Favourite tracks: Falling Down, Song For Jo, Green Grass, Fannin Street

Rating: ** (out of five)

To: Sarah Liss

From: Lee Ferguson

Subject: Album with no cheer

That theatricality is exactly what I was hoping to hear on AILMH, and Dave Sitek makes a valiant effort to create some of Waits’s showier flourishes. The album’s first track, Fawn, strikes me as a perfect primer for listeners unfamiliar with Waits’s songbook: it begins with a Southern church-style organ, gives way to jittery, strip-joint cymbals and culminates in lurid saxophones that belong in a rain-slicked film noir. I also like the layered approach Sitek takes on Falling Down, which ends with Scarlett’s echoing voice(s) in a round, creating the creepy sensation that multiple ScarJos are singing out to us from the depths of some dank well.
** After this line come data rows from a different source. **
Organism: Azohydromonas caseinilytica. Proteins placed by automatic annotation (unreviewed entries).

Sub-pathway: L-tryptophan from chorismate
Step 1 of 5: anthranilate synthase (EC 4.1.3.27). Genes: trpE (HHL10_01965, A0A848F237)
  chorismate + L-glutamine = anthranilate + pyruvate + L-glutamate + H(+) [RHEA:21732]
Step 2 of 5: anthranilate phosphoribosyltransferase (EC 2.4.2.18). Genes: trpD (HHL10_01950, A0A848F6M3)
  N-(5-phospho-beta-D-ribosyl)anthranilate + diphosphate = 5-phospho-alpha-D-ribose 1-diphosphate + anthranilate [RHEA:11768]
Step 3 of 5: phosphoribosylanthranilate isomerase (EC 5.3.1.24). Genes: trpF (HHL10_11055, A0A848F9T2)
  N-(5-phospho-beta-D-ribosyl)anthranilate = 1-(2-carboxyphenylamino)-1-deoxy-D-ribulose 5-phosphate [RHEA:21540]
Step 4 of 5: indole-3-glycerol-phosphate synthase (EC 4.1.1.48). Genes: trpC (HHL10_01945, A0A848F625)
  1-(2-carboxyphenylamino)-1-deoxy-D-ribulose 5-phosphate + H(+) = (1S,2R)-1-C-(indol-3-yl)glycerol 3-phosphate + CO2 + H2O [RHEA:23476]
Step 5 of 5: tryptophan synthase (EC 4.2.1.20). Genes: trpB (HHL10_11050, A0A848F7F2), trpA (HHL10_11045, A0A848FB07)
  (1S,2R)-1-C-(indol-3-yl)glycerol 3-phosphate + L-serine = D-glyceraldehyde 3-phosphate + L-tryptophan + H2O [RHEA:10532]

Pathway: L-tryptophan biosynthesis (amino-acid biosynthesis) in Azohydromonas caseinilytica.
L-tryptophan biosynthesis in Hansschlegelia beijingensis

Class: Amino-acid biosynthesis. Proteins placed by automatic annotation (unreviewed entries).

Sub-pathway: L-tryptophan from chorismate
Step 1 of 5: anthranilate synthase (EC 4.1.3.27). Genes: trpE (GGR24_000948, A0A7W6D0V9)
  chorismate + L-glutamine = anthranilate + pyruvate + L-glutamate + H(+) [RHEA:21732]
Step 2 of 5: anthranilate phosphoribosyltransferase (EC 2.4.2.18). Genes: trpD (GGR24_003019, A0A7W6D704)
  N-(5-phospho-beta-D-ribosyl)anthranilate + diphosphate = 5-phospho-alpha-D-ribose 1-diphosphate + anthranilate [RHEA:11768]
Step 3 of 5: phosphoribosylanthranilate isomerase (EC 5.3.1.24). Genes: trpF (GGR24_000037, A0A7W6GF78)
  N-(5-phospho-beta-D-ribosyl)anthranilate = 1-(2-carboxyphenylamino)-1-deoxy-D-ribulose 5-phosphate [RHEA:21540]
Step 4 of 5: indole-3-glycerol-phosphate synthase (EC 4.1.1.48). Genes: trpC (GGR24_003020, A0A7W6D8P7)
  1-(2-carboxyphenylamino)-1-deoxy-D-ribulose 5-phosphate + H(+) = (1S,2R)-1-C-(indol-3-yl)glycerol 3-phosphate + CO2 + H2O [RHEA:23476]
Step 5 of 5: tryptophan synthase (EC 4.2.1.20). Genes: trpA (GGR24_000039, A0A7W6CUM8), trpB (GGR24_000038, A0A7W6GDR0)
  (1S,2R)-1-C-(indol-3-yl)glycerol 3-phosphate + L-serine = D-glyceraldehyde 3-phosphate + L-tryptophan + H2O [RHEA:10532]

But aside from the tracks we’ve both singled out, the album sounds more indie rock than Waits proper. Scarlett’s one original tune, Song for Jo, has a nice, early Liz Phair vibe to it, but there are some real misfires on Anywhere I Lay My Head that I just can’t shake. The title track feels very AM radio to me, and her take on I Don’t Want to Grow Up is the closest thing to sacrilege on this disc.

In your opening, you nailed what distresses me most about Anywhere I Lay My Head: Johansson may love Tom Waits, but that’s different than getting Tom Waits, and her pampered-little-girl take on I Don’t Want to Grow Up exemplifies the huge disconnect between Scarlett and her source material. In adopting the faux-edgy, downbeat Valley of the Dolls delivery, ScarJo inadvertently drains most of the discordant magic out of these beloved songs.

So we’ve arrived at the same conclusion — though I’m giving AILMH a half star more than you because the train wreck that is Town with No Cheer is sung with such (unintentional) drag-queen, Amanda Lear fabulousness, I suspect it will achieve some kind of cult following years from now.

Until then, I suggest both of us go lay our heads somewhere and continue playing our well-worn copies of Closing Time.

Favourite tracks: Falling Down, Song For Jo, Green Grass, Fannin Street, Fawn (guilty pleasure track: Town With No Cheer)

Rating: **1/2

Lee Ferguson and Sarah Liss write about the arts for CBCNews.ca.